XRP Institutional Push as Deflationary Squeeze Spurs Faster Cross-Border Payments
Coinpaper reports that, as a global deflationary squeeze tightens liquidity and raises the cost of capital, institutions are looking for faster and lower-cost ways to move money internationally. Versan Aljarrah, founder of Black Swan Capitalist, argues this could accelerate adoption of the XRP Ledger (XRPL).
The core thesis: traditional cross-border payments rely on multiple intermediaries, increasing costs and extending settlement to days. XRPL is positioned as a high-speed settlement layer that can clear transactions in seconds at a fraction of the cost, making it appealing to banks and payment providers.
XRP is described as the network’s “bridge asset.” The article claims that as institutions use XRPL for international payments, liquidity management, and tokenized asset transfers, demand for XRP could rise. A second pillar is XRP’s deflationary mechanism: each XRPL transaction permanently burns a small amount of XRP. While the burn per transaction is modest, sustained usage could gradually reduce circulating supply.

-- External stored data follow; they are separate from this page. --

# Intracranial Hemorrhage

Organism: Homo sapiens
Source: DisGeNET, all sources
Class: Pathologic Function

Score 0.3 or more (5):
- PLAU (plasminogen activator, urokinase)
- F7 (coagulation factor VII)
- PLAT (plasminogen activator, tissue type)
- SLC23A1 (solute carrier family 23 member 1)
- UBIAD1 (UbiA prenyltransferase domain containing 1)

Score 0.1 to 0.3 (33):
HBB, HSPB1, NOS3, TF, PPP1R1B, ALPL, ATP7A, CACNA1D, CBS, KRIT1, COL4A2, CST3, CYP11B1, CYP11B2, F2, F10, F13A1, GATA2, GBA1, GCDH, GNAQ, ITGA2B, ITGB3, KCNJ5, KRAS,
LMNA, SERPINF2, PMM2, PTEN, WAS, WIPF1, ADA2, CYP26C1

Score below 0.1, mostly text-mined (2):
IL6 TNF

UMLS: C0151699
GO term: formate metabolic process
Species: Mus musculus
Database: Gene Ontology annotations
Description: The chemical reactions and pathways involving formate, also known as methanoate, the anion HCOO- derived from methanoic (formic) acid.
Identifier: GO:0015942
Synonyms: formate metabolism
Parent terms: is a monocarboxylic acid metabolic process
Child terms with annotated genes: formate biosynthetic process (3)
Aspect: biological process
Evidence codes: IEA electronic annotation; ISO sequence orthology

Genes annotated directly (1):
- Mthfd1l (methylenetetrahydrofolate dehydrogenase (NADP+ dependent) 1-like): involved in, IEA; ISO

Further genes annotated to more specific terms (2):
- Mthfd2 (methylenetetrahydrofolate dehydrogenase (NAD+ dependent), methenyltetrahydrofolate cyclohydrolase)
- Shmt2 (serine hydroxymethyltransferase 2 (mitochondrial))
Structure: venous plexus
Species: Mus musculus
Database: Alliance of Genome Resources curated wild-type expression
Identifier: EMAPA:36327
Parent terms: is a vascular plexus; part of venous system
Child terms with annotated genes: hepatic venous plexus (1)
Aspect: anatomical structure

Genes expressed here (1):
- Bsg (basigin): (TS23, immunohistochemistry) PMID:20369361

Further genes annotated to more specific terms (1):
Pdlim7
TPRX1 (tetrapeptide repeat homeobox 1)
Homo sapiens, ChEA3 tissue library, lymphatic

Content: genes co-expressed with the factor in samples of this tissue

Co-expressed genes (300):
GOLGA6L2, RP11-536C10.11, KRTAP10-12, PEBP1P3, CT476828.20, USP17L2, CT476828.21, CT476828.5, DUX4L33, AC139712.2, RP11-432M8.5, NANOS2, RP4-633I8.3, AL136097.1, RP11-12A2.1, SPINK9, RP11-404K5.2, RP11-989E6.11, RP11-287J9.1, SALL4P2, CYP2F1, RP11-814E24.1, MARK2P6, MROH9, RP3-365I19.2,
RSRC2, MAB21L3, IGKV2D-26, TDRD15, RP11-798K23.3, RPL41P1, RP1-272E8.2, TTI2, MTND2P15, RP11-79J24.1, RP11-326I11.1, SLC29A4P2, CTB-179I1.1, SLC22A6, USP16, NUTF2P8, MEIKIN, TNRC18P2, RP11-384B12.3, ANKRD36BP2, RP11-447G11.1, NOS1, RP13-150K15.1, PRKACG, TRIM75,
RP11-52B19.1, PPP1R26P5, PROP1, MORF4L1P5, DUX4L19, MROH7, ZCCHC12, U82671.8, RP11-529A4.12, TRIM60P17, IRGC, RP11-6B19.3, HMGN1P8, REXO1L1P, IGKV2-26, AC006042.8, CDC27P1, USP17L13, MTND2P6, LA16C-60G3.7, CCDC144CP, RP11-690D19.1, POU3F4, RP11-400K9.2, VWC2L,
PDE7A, SBK2, CNTRL, SHISA9, OR6U2P, AL109927.1, DDX50P1, CCDC66, USP17L9P, CCDC144BP, PCDHGA8, DUX4L17, OR2H5P, MRPL2P1, HTR1A, AC008850.3, RPS7P15, AC009541.1, MTCO1P23, SNRPCP17, RP11-482L11.1, HMGB1P21, PCSK5, ALG3P1, USP17L22,
LDHAP2, MOG, ARF4P4, ZNF727, RADX, L2HGDH, OFD1, OR10K2, RP13-926M18.1, RP5-1092L12.2, DEFB118, PRAMEF6, NPY, RP11-62E14.2, COMMD6, TEKTL1, RP1-281H8.3, HYPK, UBE2B, AC009299.4, MICOS10-NBL1, RP11-63K6.5, RBM11, ELOC, RP11-54D18.2,
RP11-366M4.6, SMC6, RP11-220H4.2, AC005363.9, AC116050.1, SAG, CCNH, SPEM2, RP11-467L13.4, MPV17L, WBP11P1, HSPE1P14, ZNRF4, RPS27A, TPRX2, RP11-315D16.2, IFNL2, FAM47A, TRIM73, BIRC8, RP11-332P22.2, RP11-422P24.9, KRTAP10-4, WDR33, PCDHGA6,
RP11-24M17.5, CCDC144A, RAD23BP1, RP11-402K9.1, CATSPERD, RP11-351O1.3, IL2, PPIL3, FAM231A, OR52A1, HMGB3P11, RP3-340H11.2, TRIM60, USP17L23, KRTAP16-1, MGAT4C, RP11-20B24.3, FAM166AP5, SPATA31C1, ADAM30, ENSAP1, ZNHIT3, KRTAP4-11, COPS5P1, HNRNPA1P40,
GABRA3, CCDC122, AC004813.1, RP11-61F5.1, C10orf71, MPIG6B, RP11-321E2.2, TSLIG3C, MTATP6P19, IGHVII-30-43, RP11-74K11.1, TRMT10B, C8orf89, RP5-836E8.1, DRD5P2, ELF1, RP4-597J3.1, TTC19, RPS23P7, CTC-559E9.2, PRSS59P, RP11-214O14.1, HNRNPKP3, HMGB3P31, KRT17P3,
H3-5, EPGN, RP11-454P7.1, H2AC25, RP11-256K9.1, RP11-343B5.1, RP11-543E8.2, AP000619.6, MDM4, CACNG2, H2AC18, RP3-521E19.3, CHMP4BP1, HERC2P8, RPS4XP20, KRTAP10-13P, RP4-570O12.2, PABPC3, GLYATL1B, TRAJ51, RP11-359H3.1, MSI2, RP3-510O8.3, RIPPLY3, CNOT2,
RP11-449H3.2, RP3-417G15.1, RPLP1P11, RPSAP28, AC092569.2, RP3-476K8.4, RP11-102M11.1, RPS15AP25, RP11-666O2.5, NLRP4, ZNF90, RP1-144F13.4, RPS8P6, ACTBL2, AC004019.10, RPL21P106, PIN4P1, POTEH, TRA2B, RPL10P1, ABCF2P2, OCM2, RPL10, RP11-864N7.2, HAP1,
RPL5P21, PPIAL4G, CENPUP2, RP11-635O16.1, RP11-485B17.10, ANKRD55, CHD1, RP11-805L22.1, YBX1P3, HSP90AB6P, WDPCP, FSCN3, COX5BP1, P2RX5-TAX1BP3, MRPL49P2, RP5-965K10.3, AC010086.1, RP11-344H11.5, RPS23P6, HERC2P5, RP11-389O22.4, RP11-444B24.2, RP11-229A12.2, EDAR, RP3-406A7.3,
SEPTIN7P7, IGHVIII-38-1, ITGB3BP, CHCHD3P1, NPHP3, MT1B, CTB-159G17.3, TTC9B, PTP4A1P3, UBE2D3P1, NMNAT1P1, KRT27, RPS27, DEGS2, CTD-2179L22.1, GOLGA6L22, RP1-146I3.1, RP11-758G22.1, CTC-661I16.2, RP11-270M14.1, RP11-451M19.2, CDH8, RPL17P3, RPAIN, KRT8P38
Gene set: cd1a
Organism: Homo sapiens
Source: Harmonizome dataset GeneRIF Biological Term Annotations
Set type: biological term
Association: gene-biological term associations from literature-supported statements describing functions of genes
Measurement: association by literature curation
CD1a molecule. This gene encodes a member of the CD1 family of transmembrane glycoproteins, which are structurally related to the major histocompatibility complex (MHC) proteins and form heterodimers with beta-2-microglobulin. The CD1 proteins mediate the presentation of primarily lipid and glycolipid antigens of self or microbial origin to T cells. The human genome contains five CD1 family genes organized in a cluster on chromosome 1. The CD1 family members are thought to differ in their cellular localization and specificity for particular lipid ligands. The protein encoded by this gene localizes to the plasma membrane and to recycling vesicles of the early endocytic system. Alternatively spliced transcript variants have been observed, but their biological validity has not been determined. [provided by RefSeq, Jul 2008] (NCBI Entrez Gene Database, 909)

Genes (26):
- ATF2 (activating transcription factor 2)
- CD1A (CD1a molecule)
- CD1B (CD1b molecule)
- CD1C (CD1c molecule)
- CD1D (CD1d molecule)
- CD1E (CD1e molecule)
- CD207 (CD207 molecule)
- CD34 (CD34 molecule)
- CD68 (CD68 molecule)
- CD74 (CD74 molecule)
- CD83 (CD83 molecule)
- CD86 (CD86 molecule)
- CREB1 (cAMP responsive element binding protein 1)
- CTNNB1 (catenin beta 1)
- ESR1 (estrogen receptor 1)
- F13A1 (coagulation factor XIII A chain)
- IL3RA (interleukin 3 receptor subunit alpha)
- ITGAX (integrin subunit alpha X)
- NEWENTRY
- PGR (progesterone receptor)
- PTGS1 (prostaglandin-endoperoxide synthase 1)
- PTGS2 (prostaglandin-endoperoxide synthase 2)
- SNRPE (small nuclear ribonucleoprotein polypeptide E)
- TLR2 (toll like receptor 2)
- TNFRSF6B (TNF receptor superfamily member 6b)
- TNFSF10 (TNF superfamily member 10)
Organism: Homo sapiens
Source: ChEA3 tissue library, brain
Content: genes co-expressed with the factor in samples of this tissue

Co-expressed genes (300):
TUBB, VANGL2, DPYSL5, ST8SIA2, RAF1, DPYSL3, DCAF7, EEF1G, NONO, TUBA1A, EFNA2, EIF4G2, IGSF3, DCHS1, MAGED4B, CHD4, GOLGA2P7, JPT1, CTNND1, DLG5, MN1, MAGED4, RGMB, HMGCS1, ARID1A,
TUBB2B, MAGED2, CD24, GPC2, CACNA1H, RP11-442P12.2, SOX12, XPR1, FUBP1, UBAP2L, ODC1, RP11-17P16.2, ROBO1, TRIM28, FNBP1L, USP22, ZNF618, VEZF1, PGD, SLC39A6, TKTL2, PTPRS, CRMP1, YBX1, EEF1A1,
FAT1, CACNG4, EEF2, ZMYM3, FADS2, MMP15, PPP1R1AP1, ZNF609, PLPPR3, DRAXIN, KDM3B, NOTCH3, NREP, HDAC6, KRT18P56, WDR6, CLEC6A, TUBB3, SALL2, ACTG1, NSD2, CPXM1, MARCKSL1, GTF3AP2, AFDN,
MTATP6P14, IGFBP2, DHX15, DDR1, NES, SQLE, THSD7A, SBK1, LMNB2, HNRNPC, MAPRE1, ADGRL2, DOT1L, RAC1P9, IL17RD, DBN1, PATZ1, SH3PXD2B, TBC1D16, KDM1A, ILF3, CRB2, KIRREL1, TRIM74, HNRNPA0,
NKAIN1, TTYH3, GNG2, ZFTA, MAGED1, SEMA5B, SUCO, EIF3L, ZKSCAN8, HNRNPR, MAP6, SRSF10, C1QL4, SETBP1, ZNF207, RPS11, UBE2CP1, GPC4, IRS1, CACHD1, RP11-18O11.1, RBM15B, KIF21B, NEO1, ZMIZ1,
RP11-321C24.4, MEST, VCAN, ACLY, H3-3B, GFPT1, TCF3, PPP1R18, CELSR1, FDFT1, MSMO1, TPX2, TNFRSF10B, TSPAN11, SLC39A7, RP11-652G5.1, RFX3, EPHB2, LRRIQ4, DUSP4, PRKDC, MKI67, F2R, YAP1, CRACD,
AGRN, PBX3, SH3BP4, CSNK1E, SMO, KDM5B, EBF3, BAG6, DCC, CNOT12, FBN2, BCOR, MPO, TXNIP, HMGCR, FSCN1, HMGN4, AC009963.4, WSB1, PANX1, XPO1, SEC31A, CTNNA1, LMNB1, POLDIP3,
PLEKHA8, PXDN, LLGL1, NOTCH1, HMGN1P19, EIF4B, RPL39, UBA1, KRT18P26, WSCD1, SF3B2, PAX2, RPS3A, CBX5, SHROOM3, NT5DC2, LYZ, KIF4A, HSDL1, HNRNPU, VAT1, ZFHX4, CRHR2, ARL5B, SDK2,
CAPRIN1, LRRN1, AKAP13, KAT6A, MAB21L2, CDH24, NKG7, TMPO, MTND5P1, TEAD1, HNRNPUL1, GANAB, RP11-402J7.2, MID1, SETDB1, IPO9, HNRNPA2B1, BOC, IGSF9, IDH1, HCFC1, ADAMTS7, SEPTIN2, IMPDH2, ISLR2,
TNPO1, FMO11P, TTC17, FGD3, CASP3, PTK7, HNRNPRP2, SKOR1, CDCA3, CBX1, AC008522.1, RP3-450M14.1, CASK, PCDHB2, ZSWIM4, GMIP, NCAPD2, RPLP0, XPOT, GNAI3, RP11-681L4.1, HIGD1C, ZIC3, RP4-635A23.3, TRAF4,
STK24P1, RP11-753G20.2, MBOAT4, AC091813.2, FAT4, PLK1, ARF4, SCRT2, LDLR, GRIN2D, PTPRF, RBM4, IGF2BP2, MCL1, RP11-302K17.4, PBRM1, LDB1, VIM, TRBV5-8, GLI3, GLA, VGLL3, RP11-746P2.5, ERBB2, GALNT2,
DDX39B, TEAD2, CD276, TRIOBP, STH, H1-8, FZD6, DHX9, IGFBPL1, RBMS2, PTP4A1, KIF2C, TET3, TRIB2, SFPQ, HOXB3, EFNB3, GEMIN4, RP1-139D8.6, TRAFD1, SOX1, RPL5, DNAAF3, CANX, PHC1P1

Transcription factor: ZBTB5 (zinc finger and BTB domain containing 5)
Organism: Homo sapiens
Source: KEA3, Cheng.KSIN library
Content: kinase-substrate interactions compiled by Cheng and colleagues

Substrates (25):
- RIPK3 (receptor interacting serine/threonine kinase 3)
- CSNK1G2 (casein kinase 1 gamma 2)
- SMAD1 (SMAD family member 1)
- IFI27 (interferon alpha inducible protein 27)
- CTTN (cortactin)
- MLX (MAX dimerization protein MLX)
- NFATC4 (nuclear factor of activated T cells 4)
- GRK5 (G protein-coupled receptor kinase 5)
- CRY1 (cryptochrome circadian regulator 1)
- SMAD2 (SMAD family member 2)
- ASAP3 (ArfGAP with SH3 domain, ankyrin repeat and PH domain 3)
- ABI2 (abl interactor 2)
- DNAJB2 (DnaJ heat shock protein family (Hsp40) member B2)
- EIF4A3 (eukaryotic translation initiation factor 4A3)
- NEUROD1 (neuronal differentiation 1)
- PHB2 (prohibitin 2)
- MDFI (MyoD family inhibitor)
- SMAD3 (SMAD family member 3)
- CSRP3 (cysteine and glycine rich protein 3)
- HCLS1 (hematopoietic cell-specific Lyn substrate 1)
- OTUD7B (OTU deubiquitinase 7B)
- MTA1 (metastasis associated 1)
- CAMKK1 (calcium/calmodulin dependent protein kinase kinase 1)
- KLHL25 (kelch like family member 25)
- CEP43 (centrosomal protein 43)

Kinase: BMPR1B (bone morphogenetic protein receptor type 1B)
Organism: Homo sapiens
Source: KEA3, PhosphoSitePlus 2021 library
Content: substrates from PhosphoSitePlus

Substrates (6):
- ALOX5 (arachidonate 5-lipoxygenase)
- IKBKG (inhibitor of nuclear factor kappa B kinase regulatory subunit gamma)
- NFE2L2 (NFE2 like bZIP transcription factor 2)
- PTK2 (protein tyrosine kinase 2)
- RIPK2 (receptor interacting serine/threonine kinase 2)
- TBK1 (TANK binding kinase 1)

Kinase: FGR (FGR proto-oncogene, Src family tyrosine kinase)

Overall, the piece frames XRP’s long-term value as utility—cheap, fast settlement—rather than speculation. For traders, the potential implication is that a narrative shift toward real-world payment infrastructure could support XRP sentiment and inflows, especially if institutional partnerships or on-chain usage data strengthen the adoption story.
Bullish
The article’s main claim is that XRP and the XRPL are becoming more attractive to institutions as liquidity tightens and demand grows for cheaper, faster settlement. That framing usually supports bullish market sentiment because it connects XRP to real-world utility rather than pure speculation. Similar adoption-driven narratives have historically tended to lift price expectations when traders believe institutional rails are expanding.
Short term: traders may react to the “institutional adoption” headline by bidding XRP on renewed momentum, especially if the market is already sensitive to macro liquidity conditions. However, there’s no new contract, partnership, or quantified adoption metric provided here, so the immediate effect could fade without follow-up data.
Long term: the thesis includes a structural tailwind—XRPL transaction burns that could slowly reduce supply if usage rises. If institutional payments and on-chain volumes actually grow, this could reinforce both demand and the deflationary narrative, supporting a steadier bullish bias.
Key risk: it remains primarily an argument/narrative from a commentator. If broader crypto markets weaken (risk-off) or institutional adoption fails to materialize, the bullish impact may be limited to sentiment rather than fundamentals.